Walker upadł na podłogę. Otarł krwawiącą twarz i spojrzał na Yuu spode łba.
-Nie możliwe, żebym dał dupy komuś takiemu jak ty. Coś takiego nigdy nie mogłoby się stać! Możesz być spokojny.
-Załatwmy to! – złapał go za kołnierz i uniósł do góry – Ty i ja dziś o zmroku, w lesie. Zakończmy to raz na zawsze i miejmy to z głowy. Ty albo ja – kącik jego ust uniósł się do góry – Chociaż jestem pewny, że nie przeżyjesz do jutra.
-Co za zbieg okoliczności, z ust mi to wyjąłeś – też się odwzajemnił plugawym uśmiechem.


***


Walker był zbyt niedojrzały i zdenerwowany, aby czekać do zmroku.
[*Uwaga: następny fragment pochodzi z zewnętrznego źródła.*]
Ubiquinone and other terpenoid-quinone biosynthesis in Pseudogracilibacillus sp.
Subsystem of Pseudogracilibacillus_sp__MAG_01__testmultiplegenomes_RAST_fbamodel_SEED_model (TheMEMOLab/SalmonMicrobialGenomeAtlas_SMGA), a genome-scale metabolic model of Pseudogracilibacillus sp.. It holds 14 reactions and 10 genes.
The model file names no subsystems; reactions are grouped by the subsystem or pathway that their identifiers have in BiGG, VMH, KEGG or MetaCyc.

reaction | equation | compartment | EC | gene rule | PMID
rxn03397_c0 | S-Adenosyl-L-methionine + 2-Octaprenyl-6-methoxy-1,4-benzoquinone => S-Adenosyl-homocysteine + H+ + 2-Octaprenyl-3-methyl-6-methoxy-1,4-benzoquinone | cytosol_0 | 2.1.1.201 | Pseudogracilibacillus_sp._MAG_01__testmultiplegenomes.RAST.CDS.397 | -
2 Octaprenyl 3 methyl 6 methoxy 1 4 benzoquinone NADPH2 oxygen oxidoreductase | O2 + 2-Octaprenyl-3-methyl-6-methoxy-1,4-benzoquinone + H+ + NADPH => H2O + NADP + 2-Octaprenyl-3-methyl-5-hydroxy-6-methoxy-1,4-benzoquinone | cytosol_0 | 1.14.13.- | unknown gene | -
3-demethylubiquinone-9 3-o-methyltransferase | 2-Octaprenyl-3-methyl-5-hydroxy-6-methoxy-1,4-benzoquinone + S-Adenosyl-L-methionine => S-Adenosyl-homocysteine + H+ + Ubiquinone-8 | cytosol_0 | 2.1.1.64 | unknown gene | -
L-Tyrosine:2-oxoglutarate aminotransferase | 2-Oxoglutarate + L-Tyrosine <=> L-Glutamate + p-hydroxyphenylpyruvate | cytosol_0 | 2.6.1.1, 2.6.1.5, 2.6.1.57 | Pseudogracilibacillus_sp._MAG_01__testmultiplegenomes.RAST.CDS.1331 or Pseudogracilibacillus_sp._MAG_01__testmultiplegenomes.RAST.CDS.1618 | -
Chorismate hydroxymutase | Chorismate <=> Isochorismate | cytosol_0 | 5.4.4.2, 5.4.99.6 | Pseudogracilibacillus_sp._MAG_01__testmultiplegenomes.RAST.CDS.905 | -
2 succinyl 5 enolpyruvyl 6 hydroxy 3 cyclohexene 1 carboxylate synthase | 2-Oxoglutarate + H+ + Isochorismate => CO2 + 2-Succinyl-5-enolpyruvyl-6-hydroxy-3-cyclohexene-1-carboxylate | cytosol_0 | 2.2.1.9 | Pseudogracilibacillus_sp._MAG_01__testmultiplegenomes.RAST.CDS.906 | -
2-succinyl-6-hydroxy-2,4-cyclohexadiene-1-carboxylate synthase | 2-Succinyl-5-enolpyruvyl-6-hydroxy-3-cyclohexene-1-carboxylate => Pyruvate + SHCHC | cytosol_0 | 4.2.99.20 | Pseudogracilibacillus_sp._MAG_01__testmultiplegenomes.RAST.CDS.907 | -
1R 6R 6 hydroxy 2 succinylcyclohexa 2 4 diene 1 carboxylate hydrolyase 2 succinylbenzoate forming | SHCHC => H2O + Succinylbenzoate | cytosol_0 | 4.2.1.113 | unknown gene | -
O-Succinylbenzoate:CoA ligase (AMP-forming) | ATP + CoA + Succinylbenzoate => PPi + AMP + H+ + Succinylbenzoyl-CoA | cytosol_0 | 6.2.1.26 | Pseudogracilibacillus_sp._MAG_01__testmultiplegenomes.RAST.CDS.764 | -
4 2 carboxyphenyl 4 oxobutanoyl CoA dehydratase cyclizing | H+ + Succinylbenzoyl-CoA => H2O + 1,4-Dihydroxy-2-naphthoyl-CoA | cytosol_0 | 4.1.3.36 | Pseudogracilibacillus_sp._MAG_01__testmultiplegenomes.RAST.CDS.908 | -
all trans octaprenyl diphosphate 4 hydroxybenzoate 3 octaprenyltransferase | 4-Hydroxybenzoate + Farnesylfarnesylgeraniol => PPi + 3-Octaprenyl-4-hydroxybenzoate + H+ | cytosol_0 | 2.5.1.-, 2.5.1.39 | unknown gene | -
3 octaprenyl 4 hydroxybenzoate carboxy lyase | 3-Octaprenyl-4-hydroxybenzoate + H+ => CO2 + 2-Octaprenylphenol | cytosol_0 | 4.1.1.- | unknown gene | -
rxn03394 | NADPH + O2 + H+ + 2-Octaprenylphenol => H2O + NADP + 2-Octaprenyl-6-hydroxyphenol | cytosol_0 | 1.14.13.- | Pseudogracilibacillus_sp._MAG_01__testmultiplegenomes.RAST.CDS.737 or Pseudogracilibacillus_sp._MAG_01__testmultiplegenomes.RAST.CDS.30 | -
S adenosyl L methionine 3 all trans octaprenylbenzene 1 2 diol 2 O methyltransferase | 2-Octaprenyl-6-hydroxyphenol + S-Adenosyl-L-methionine => 2-Octaprenyl-6-methoxyphenol + S-Adenosyl-homocysteine + H+ | cytosol_0 | 2.1.1.222 | unknown gene | -

Genes: Pseudogracilibacillus_sp._MAG_01__testmultiplegenomes.RAST.CDS.397, Pseudogracilibacillus_sp._MAG_01__testmultiplegenomes.RAST.CDS.907, Pseudogracilibacillus_sp._MAG_01__testmultiplegenomes.RAST.CDS.1331, Pseudogracilibacillus_sp._MAG_01__testmultiplegenomes.RAST.CDS.1618, Pseudogracilibacillus_sp._MAG_01__testmultiplegenomes.RAST.CDS.906, Pseudogracilibacillus_sp._MAG_01__testmultiplegenomes.RAST.CDS.908, Pseudogracilibacillus_sp._MAG_01__testmultiplegenomes.RAST.CDS.737, Pseudogracilibacillus_sp._MAG_01__testmultiplegenomes.RAST.CDS.30, Pseudogracilibacillus_sp._MAG_01__testmultiplegenomes.RAST.CDS.764, Pseudogracilibacillus_sp._MAG_01__testmultiplegenomes.RAST.CDS.905
A KEGG organism pathway
Organism: Allobaculum mucilyticum (Prokaryotes > Bacteria > other Bacillota > Allobaculum)

Genes
  KWG62_03635: undecaprenyl/decaprenyl-phosphate alpha-N-acetylglucosaminyl 1-phosphate transferase [K02851; EC 2.7.8.33, 2.7.8.35]
  KWG62_03850: hypothetical protein [K19294]
  KWG62_06705: hypothetical protein [K19294]
  KWG62_11385: MBOAT family protein [K19294]
  KWG62_04805: serine acetyltransferase [K00640; EC 2.3.1.30]
  KWG62_12985: serine acetyltransferase [K00640; EC 2.3.1.30]

The pathway described above: Exopolysaccharide biosynthesis - Allobaculum mucilyticum
KEGG pathway amuo00543
Class: Metabolism > Glycan biosynthesis and metabolism
A KEGG organism pathway
Organism: Pseudomonas monteilii SB3078 (Prokaryotes > Bacteria > other Gammaproteobacteria > Pseudomonas)

## Genes
  X969_00070: DNA polymerase III subunit epsilon [K02342; EC 2.7.7.7]
  X969_16920: DNA polymerase III subunit epsilon [K02342; EC 2.7.7.7]
  X969_22720: DNA polymerase III subunit epsilon [K02342; EC 2.7.7.7]
  dnaE (X969_04180): DNA polymerase III subunit alpha [K02337; EC 2.7.7.7]
  X969_17545: DNA polymerase III subunit gamma/tau [K02343; EC 2.7.7.7]
  X969_05730: DNA polymerase III subunit delta' [K02341; EC 2.7.7.7]
  X969_22875: DNA polymerase III subunit delta [K02340; EC 2.7.7.7]
  X969_03265: DNA polymerase III subunit chi [K02339; EC 2.7.7.7]
  X969_26030: DNA polymerase III subunit beta [K02338; EC 2.7.7.7]
  X969_08150: helicase DnaB [K02314; EC 5.6.2.3]
  X969_23280: DNA helicase [K02314; EC 5.6.2.3]
  X969_00305: DNA primase [K02316; EC 2.7.7.101]
  X969_00840: single-stranded DNA-binding protein [K03111]
  X969_10735: single-stranded DNA-binding protein [K03111]
  rnhA (X969_16925): ribonuclease H [K03469; EC 3.1.26.4]
  rnhB (X969_04175): ribonuclease HII [K03470; EC 3.1.26.4]
  X969_26665: DNA polymerase I [K02335; EC 2.7.7.7]
  X969_23760: NAD-dependent DNA ligase LigB [K01972; EC 6.5.1.2]
  X969_17630: NAD-dependent DNA ligase LigA [K01972; EC 6.5.1.2]

The pathway described above: DNA replication - Pseudomonas monteilii SB3078
KEGG pathway pmon03030
Class: Genetic Information Processing > Replication and repair

A complex network of interacting proteins and enzymes is required for DNA replication. Generally, DNA replication follows a multistep enzymatic pathway. At the DNA replication fork, a DNA helicase (DnaB or MCM complex) precedes the DNA synthetic machinery and unwinds the duplex parental DNA in cooperation with the SSB or RPA. On the leading strand, replication occurs continuously in a 5 to 3 direction, whereas on the lagging strand, DNA replication occurs discontinuously by synthesis and joining of short Okazaki fragments. In prokaryotes, the leading strand replication apparatus consists of a DNA polymerase (pol III core), a sliding clamp (beta), and a clamp loader (gamma delta complex). The DNA primase (DnaG) is needed to form RNA primers. Normally, during replication of the lagging-strand DNA template, an RNA primer is removed either by an RNase H or by the 5 to 3 exonuclease activity of DNA pol I, and the DNA ligase joins the Okazaki fragments. In eukaryotes, three DNA polymerases (alpha, delta, and epsilon) have been identified. DNA primase forms a permanent complex with DNA polymerase alpha. PCNA and RFC function as a clamp and a clamp loader. FEN 1 and RNase H1 remove the RNA from the Okazaki fragments and DNA ligase I joins the DNA.
Drug metabolism - other enzymes - Temnothorax nylanderi
KEGG pathway tny00983
Organism: Temnothorax nylanderi (Eukaryotes > Animals > Insects > Hymenoptera)
Only part of this genome's gene assignments is listed here.
Class: Metabolism > Xenobiotics biodegradation and metabolism

[Reactions]
5-Fluorouridine => 5-Fluorouridine monophosphate. 5-Fluorouridine + ATP <=> 5-Fluorouridine monophosphate + ADP (R08232, EC 2.7.1.48). Catalysed by uridine kinase: Uck (139770128), 139778626.
5-Fluorodeoxyuridine diphosphate => 5-Fluorodeoxyuridine triphosphate. ATP + 5-Fluorodeoxyuridine diphosphate <=> ADP + 5-Fluorodeoxyuridine triphosphate (R11895, EC 2.7.4.6). Catalysed by nucleoside-diphosphate kinase: Awd (139778559).
5-Fluorouridine diphosphate => 5-Fluorouridine triphosphate. ATP + 5-Fluorouridine diphosphate <=> ADP + 5-Fluorouridine triphosphate (R11894, EC 2.7.4.6). Catalysed by nucleoside-diphosphate kinase: Awd.
6-Thioxanthine 5'-monophosphate => 6-Thioguanosine monophosphate. 6-Thioxanthine 5'-monophosphate + ATP + L-Glutamine + H2O <=> 6-Thioguanosine monophosphate + AMP + Diphosphate + L-Glutamate (R08244, EC 6.3.5.2). Catalysed by GMP synthase (glutamine-hydrolysing): Bur (139777196).
Target: Zfp764
Organism: Mus musculus (translated from human by orthology)
Identifier: E9QAP1

Regulation collected from pathway and interaction resources:
Transcription factors without a cited paper, each regulates transcription of Zfp764: Stat1 [KEGG, PAZAR, DoRothEA confidence A]
Binding partners, no direction known: Ccdc85b [HPRD, SPIKE; PMID 16189514]; Krtap4-2 [HPRD, SPIKE; PMID 16189514, 17145710]; Krtap4-24 [HPRD, SPIKE; PMID 16189514, 17145710]; Krtap4-25 [HPRD, SPIKE; PMID 16189514, 17145710]; Krtap4-7 [HPRD, SPIKE; PMID 16189514, 17145710]; Mdfi [HPRD, HuRI, IntAct, SPIKE; PMID 16189514, 32296183, 17145710]; Plscr1 [HPRD, SPIKE; PMID 16189514, 17145710]; Sufu [HINT, HPRD, HuRI, IntAct, SPIKE; PMID 31403225, 33961781, 16189514, 20211142, 25416956, 31515488, 32296183, 17145710]
[Further reactions]
Choline => Acetylcholine. Acetyl-CoA + Choline <=> CoA + Acetylcholine (R01023, EC 2.3.1.6). Catalysed by choline O-acetyltransferase: CHAT (126042523).
Acetylcholine => Choline. Acetylcholine + H2O <=> Choline + Acetate (R01026, EC 3.1.1.7). Catalysed by acetylcholinesterase: ACHE (126034658).
Choline phosphate => Choline. Choline phosphate + H2O <=> Choline + Orthophosphate (R06871, EC 3.1.3.75). Catalysed by phosphoethanolamine/phosphocholine phosphatase: PHOSPHO1 (126038335).
Phosphatidylcholine => Phosphatidate. Phosphatidylcholine + H2O <=> Phosphatidate + Choline (R01310, EC 3.1.4.4). Catalysed by phospholipase D1/2: PLD1 (126040001); phospholipase D3/4: PLD3 (126036175), PLD4 (126050513).
Phosphatidate => 1,2-Diacyl-sn-glycerol. Phosphatidate + H2O <=> 1,2-Diacyl-sn-glycerol + Orthophosphate (R02239, EC 3.1.3.4). Catalysed by phospholipid phosphatase: PLPP1 (126036450), PLPP2 (126041762), PLPP3 (126042391); phosphatidate phosphatase LPIN: LPIN3 (126045410), LPIN1 (126046282), LPIN2 (126046937); diacylglycerol diphosphate phosphatase / phosphatidate phosphatase: PLPP4 (126042452), PLPP5 (126051782).
1,2-Diacyl-sn-glycerol => Phosphatidate. ATP + 1,2-Diacyl-sn-glycerol <=> ADP + Phosphatidate (R02240, EC 2.7.1.107). Catalysed by diacylglycerol kinase (ATP): DGKQ (126036297), DGKB (126037671), DGKD (126039187), 126039246, DGKE (126043411), DGKH (126045132), DGKA (126046440), DGKI (126047679), DGKZ (126049287), DGKK (126050359).
Phosphatidylcholine => 1-Acyl-sn-glycero-3-phosphocholine. Phosphatidylcholine + H2O <=> 1-Acyl-sn-glycero-3-phosphocholine + Fatty acid (R01315, EC 3.1.1.4). Catalysed by secretory phospholipase A2: PLA2G10 (126034051), PROCA1 (126039638), PLA2G1B (126040221), PLA2G3 (126041108), PLA2G12B (126043120), PLA2G12A (126044708), 126045328, 126045331, 126048953; phospholipase B1, membrane-associated: PLB1 (126052689); cytosolic phospholipase A2: PLA2G4A (126042064), 126049241, 126049242, PLA2G4B (126049261), PLA2G4F (126049323), 126049324, 126049325, 126049326, 126049327, 126049517; calcium-independent phospholipase A2: PLA2G6 (126047740).
1-Acyl-sn-glycero-3-phosphocholine => Phosphatidylcholine. Acyl-CoA + 1-Acyl-sn-glycero-3-phosphocholine <=> CoA + Phosphatidylcholine (R01318, EC 2.3.1.23). Catalysed by lysophosphatidylcholine acyltransferase / lyso-PAF acetyltransferase: LPCAT2 (126040516), LPCAT1 (126051375); lysophospholipid acyltransferase 5: LPCAT3 (126049018).
Phosphatidylcholine => 1-Acyl-sn-glycero-3-phosphocholine. Phosphatidylcholine + Sterol <=> 1-Acyl-sn-glycero-3-phosphocholine + Steryl ester (R02114, EC 2.3.1.43). Catalysed by lecithin-cholesterol acyltransferase: LCAT (126041052).
1-Acyl-sn-glycero-3-phosphocholine => sn-Glycero-3-phosphocholine. 1-Acyl-sn-glycero-3-phosphocholine + H2O <=> sn-Glycero-3-phosphocholine + Fatty acid (R02746, EC 3.1.1.5). Catalysed by lysophospholipase I: LYPLA1 (126050964); lysophospholipase III: PLA2G15 (126040615); phospholipase B1, membrane-associated: PLB1; lysophospholipid hydrolase: PNPLA6 (126042434), PNPLA7 (126052065).
sn-Glycero-3-phosphocholine => sn-Glycerol 3-phosphate + Choline. sn-Glycero-3-phosphocholine + H2O <=> Choline + sn-Glycerol 3-phosphate (R01030, EC 3.1.4.2). Catalysed by glycerophosphocholine phosphodiesterase GPCPD1: GPCPD1 (126038700); glycerophosphocholine phosphodiesterase: GDPD5 (126048238).
sn-Glycerol 3-phosphate <=> Glycerone phosphate. sn-Glycerol 3-phosphate + NAD+ <=> Glycerone phosphate + NADH + H+ (R00842, EC 1.1.1.8). Catalysed by glycerol-3-phosphate dehydrogenase (NAD+): 126044681, GPD1L (126045582), GPD1 (126046296).
Glycerone phosphate => Acylglycerone phosphate. Acyl-CoA + Glycerone phosphate <=> CoA + Acylglycerone phosphate (R01013, EC 2.3.1.42). Catalysed by glyceronephosphate O-acyltransferase: GNPAT (126051767).
1-Acyl-sn-glycerol 3-phosphate => Phosphatidate. Phosphatidate + CoA <=> 1-Acyl-sn-glycerol 3-phosphate + Acyl-CoA (R02241, EC 2.3.1.51). Catalysed by lysophosphatidate acyltransferase: AGPAT1 (126034968), 126038487, 126039368, AGPAT2 (126051996); lysocardiolipin and lysophospholipid acyltransferase: LCLAT1 (126052817); lysophospholipid acyltransferase 1/2: MBOAT2 (126046410), MBOAT1 (126048608); lysophosphatidic acid acyltransferase / lysophosphatidylinositol acyltransferase: AGPAT4 (126039053), AGPAT3 (126053092); lysophosphatidiate acyltransferase: AGPAT5 (126046682).
sn-Glycerol 3-phosphate <=> Glycerone phosphate. sn-Glycerol 3-phosphate + FAD <=> Glycerone phosphate + FADH2 (R00848, EC 1.1.5.3). Catalysed by glycerol-3-phosphate dehydrogenase: GPD2 (126040359).
sn-Glycerol 3-phosphate => 1-Acyl-sn-glycerol 3-phosphate. sn-Glycerol 3-phosphate + Acyl-CoA <=> 1-Acyl-sn-glycerol 3-phosphate + CoA (R00851, EC 2.3.1.15). Catalysed by glycerol-3-phosphate O-acyltransferase 1/2: GPAM (126042750), 126051851; glycerol-3-phosphate O-acyltransferase 3/4: 126044874, 126045037, GPAT4 (126051476).
CDP-glycerol => sn-Glycerol 3-phosphate. CDP-glycerol + H2O <=> CMP + sn-Glycerol 3-phosphate (R00855, EC 3.6.1.16). Catalysed by manganese-dependent ADP-ribose/CDP-alcohol diphosphatase: ADPRM (126043993).
Phosphatidylcholine => Phosphatidylserine. Phosphatidylcholine + L-Serine <=> Phosphatidylserine + Choline (R07377). Catalysed by phosphatidylserine synthase 1: PTDSS1 (126048778).
Phosphatidylserine => 2-Acyl-sn-glycero-3-phosphoserine. Phosphatidylserine + H2O <=> 2-Acyl-sn-glycero-3-phosphoserine + Fatty acid (R04034, EC 3.1.1.111). Catalysed by phosphatidylserine sn-1 acylhydrolase: PLA1A (126049055).
2-Acyl-sn-glycero-3-phosphocholine => sn-Glycero-3-phosphocholine. 2-Acyl-sn-glycero-3-phosphocholine + H2O <=> sn-Glycero-3-phosphocholine + Fatty acid (R02747, EC 3.1.1.5). Catalysed by lysophospholipase II: LYPLA2 (126047076); phospholipase B1, membrane-associated: PLB1; lysophospholipid hydrolase: PNPLA6, PNPLA7.
Phosphatidylethanolamine => Phosphatidate. Phosphatidylethanolamine + H2O <=> Ethanolamine + Phosphatidate (R02051, EC 3.1.4.4). Catalysed by phospholipase D1/2: PLD1; phospholipase D3/4: PLD3, PLD4.
Phosphatidylethanolamine => Ethanolamine phosphate + 1,2-Diacyl-sn-glycerol. Phosphatidylethanolamine + H2O <=> 1,2-Diacyl-sn-glycerol + Ethanolamine phosphate (R02052, EC 3.1.4.62). Catalysed by sphingomyelin synthase / ceramide phosphoethanolamine synthase / phosphatidylethanolamine phospholipase C: SGMS1 (126042674), SGMS2 (126044962); ceramide phosphoethanolamine synthase / phosphatidylethanolamine phospholipase C: SAMD8 (126043152).
Ethanolamine phosphate => Acetaldehyde. Ethanolamine phosphate + H2O <=> Acetaldehyde + Ammonia + Orthophosphate (R00748, EC 4.2.3.2). Catalysed by ethanolamine-phosphate phospho-lyase: ETNPPL (126044963).
Ethanolamine phosphate => Ethanolamine. Ethanolamine phosphate + H2O <=> Ethanolamine + Orthophosphate (R06870, EC 3.1.3.75). Catalysed by phosphoethanolamine/phosphocholine phosphatase: PHOSPHO1.
Phosphatidylethanolamine => 1-Acyl-sn-glycero-3-phosphoethanolamine. Phosphatidylethanolamine + H2O <=> 1-Acyl-sn-glycero-3-phosphoethanolamine + Fatty acid (R02053, EC 3.1.1.4). Catalysed by secretory phospholipase A2: PLA2G10, PROCA1, PLA2G1B, PLA2G3, PLA2G12B, PLA2G12A, 126045328, 126045331, 126048953; phospholipase B1, membrane-associated: PLB1; cytosolic phospholipase A2: PLA2G4A, 126049241, 126049242, PLA2G4B, PLA2G4F, 126049324, 126049325, 126049326, 126049327, 126049517; calcium-independent phospholipase A2: PLA2G6.
1-Acyl-sn-glycero-3-phosphoethanolamine => sn-Glycero-3-phosphoethanolamine. 1-Acyl-sn-glycero-3-phosphoethanolamine + H2O <=> Fatty acid + sn-Glycero-3-phosphoethanolamine (R03416, EC 3.1.1.5). Catalysed by lysophospholipase I: LYPLA1; phospholipase B1, membrane-associated: PLB1; lysophospholipid hydrolase: PNPLA6, PNPLA7.
sn-Glycero-3-phosphoethanolamine => Ethanolamine + sn-Glycerol 3-phosphate. sn-Glycero-3-phosphoethanolamine + H2O <=> Ethanolamine + sn-Glycerol 3-phosphate (R01470, EC 3.1.4.2). Catalysed by glycerophosphocholine phosphodiesterase GPCPD1: GPCPD1; glycerophosphocholine phosphodiesterase: GDPD5.
1-Acyl-sn-glycero-3-phosphoethanolamine => Phosphatidylethanolamine. Phosphatidylethanolamine + CoA <=> 1-Acyl-sn-glycero-3-phosphoethanolamine + Acyl-CoA (R04480, EC 2.3.1.23). Catalysed by lysophospholipid acyltransferase 5: LPCAT3; lysophospholipid acyltransferase 1/2: MBOAT2, MBOAT1.
2-Acyl-sn-glycero-3-phosphoethanolamine => sn-Glycero-3-phosphoethanolamine. 2-Acyl-sn-glycero-3-phosphoethanolamine + H2O <=> Fatty acid + sn-Glycero-3-phosphoethanolamine (R03417, EC 3.1.1.5). Catalysed by lysophospholipase II: LYPLA2; phospholipase B1, membrane-associated: PLB1; lysophospholipid hydrolase: PNPLA6, PNPLA7.
Phosphatidylethanolamine => Phosphatidylserine. Phosphatidylethanolamine + L-Serine <=> Phosphatidylserine + Ethanolamine (R07376, EC 2.7.8.29). Catalysed by phosphatidylserine synthase 2: PTDSS2 (126046997).
CDP-diacylglycerol => Phosphatidylglycerophosphate. CDP-diacylglycerol + sn-Glycerol 3-phosphate <=> CMP + Phosphatidylglycerophosphate (R01801, EC 2.7.8.5). Catalysed by CDP-diacylglycerol---glycerol-3-phosphate 3-phosphatidyltransferase: PGS1 (126043444).
CDP-diacylglycerol + Phosphatidylglycerol => Cardiolipin. Phosphatidylglycerol + CDP-diacylglycerol <=> Cardiolipin + CMP (R02030, EC 2.7.8.41). Catalysed by cardiolipin synthase (CMP-forming): CRLS1 (126038710).
Monolysocardiolipin => Cardiolipin. Acyl-CoA + Monolysocardiolipin <=> CoA + Cardiolipin (R09037, EC 2.3.1.-). Catalysed by lysocardiolipin and lysophospholipid acyltransferase: LCLAT1.
CDP-diacylglycerol => 1-Phosphatidyl-D-myo-inositol. CDP-diacylglycerol + myo-Inositol <=> CMP + 1-Phosphatidyl-D-myo-inositol (R01802, EC 2.7.8.11). Catalysed by CDP-diacylglycerol--inositol 3-phosphatidyltransferase: CDIPT (126036729).
1-Acylglycerophosphoinositol => 1-Phosphatidyl-D-myo-inositol. Acyl-CoA + 1-Acylglycerophosphoinositol <=> CoA + 1-Phosphatidyl-D-myo-inositol (R09034, EC 2.3.1.-). Catalysed by lysocardiolipin and lysophospholipid acyltransferase: LCLAT1; lysophosphatidic acid acyltransferase / lysophosphatidylinositol acyltransferase: AGPAT4, AGPAT3.
1-Acyl-sn-glycero-3-phosphoserine => Phosphatidylserine. Acyl-CoA + 1-Acyl-sn-glycero-3-phosphoserine <=> CoA + Phosphatidylserine (R09035, EC 2.3.1.-). Catalysed by lysophospholipid acyltransferase 5: LPCAT3; lysophospholipid acyltransferase 1/2: MBOAT2, MBOAT1.
1-Acyl-sn-glycero-3-phosphoglycerol => Phosphatidylglycerol. Acyl-CoA + 1-Acyl-sn-glycero-3-phosphoglycerol <=> CoA + Phosphatidylglycerol (R09036, EC 2.3.1.-). Catalysed by lysophosphatidylcholine acyltransferase / lyso-PAF acetyltransferase: LPCAT2, LPCAT1; lysocardiolipin and lysophospholipid acyltransferase: LCLAT1; lysophosphatidylglycerol acyltransferase 1: LPGAT1 (126052602).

Za wiele już wycierpiał. Chciał to zakończyć jak najszybciej. Był zanadto zmęczony, wiedział, że jeśli przeciągnie się to jeszcze dłużej, z całą pewnością nie da mu rady. Działał na rezerwie swojej energii.  Czuł, ze walka z tym demonem, w stanie, w jakim się teraz znajdował nie była najlepszym rozwiązaniem. Był obolały, dodatkowo półsenny. Tim za wszelką cenę chciał go odciągnąć, zmusić, żeby zawrócił, nadaremno. Jego przyjaciel był zbyt nakręcony. Przestraszony golem, zakręcił młynek i ruszył wezwać kogoś na pomoc. Blondyn znowu został bez niego. Jednak nie miało to znaczenia. Nie widział innego wyjścia. Tak, będzie lepiej, wolałby, żeby Timcanpy tego nie widział. Ścisnął w ręku miecz przydatny w walce z ludźmi, który zabrał z zbrojowni. Uchylił cicho drzwi do pokoju Kandy. Myślał, ze go zaskoczy, jednak ten stał pewnie, niczym niezbity z tropu.
-Tu i teraz, nie czekajmy do zmroku - rzucił  Allen w jego stronę.
-Niech ci będzie, to dla mnie bez różnicy, o której cię zabiję – nachylił się i wziął do ręki katanę.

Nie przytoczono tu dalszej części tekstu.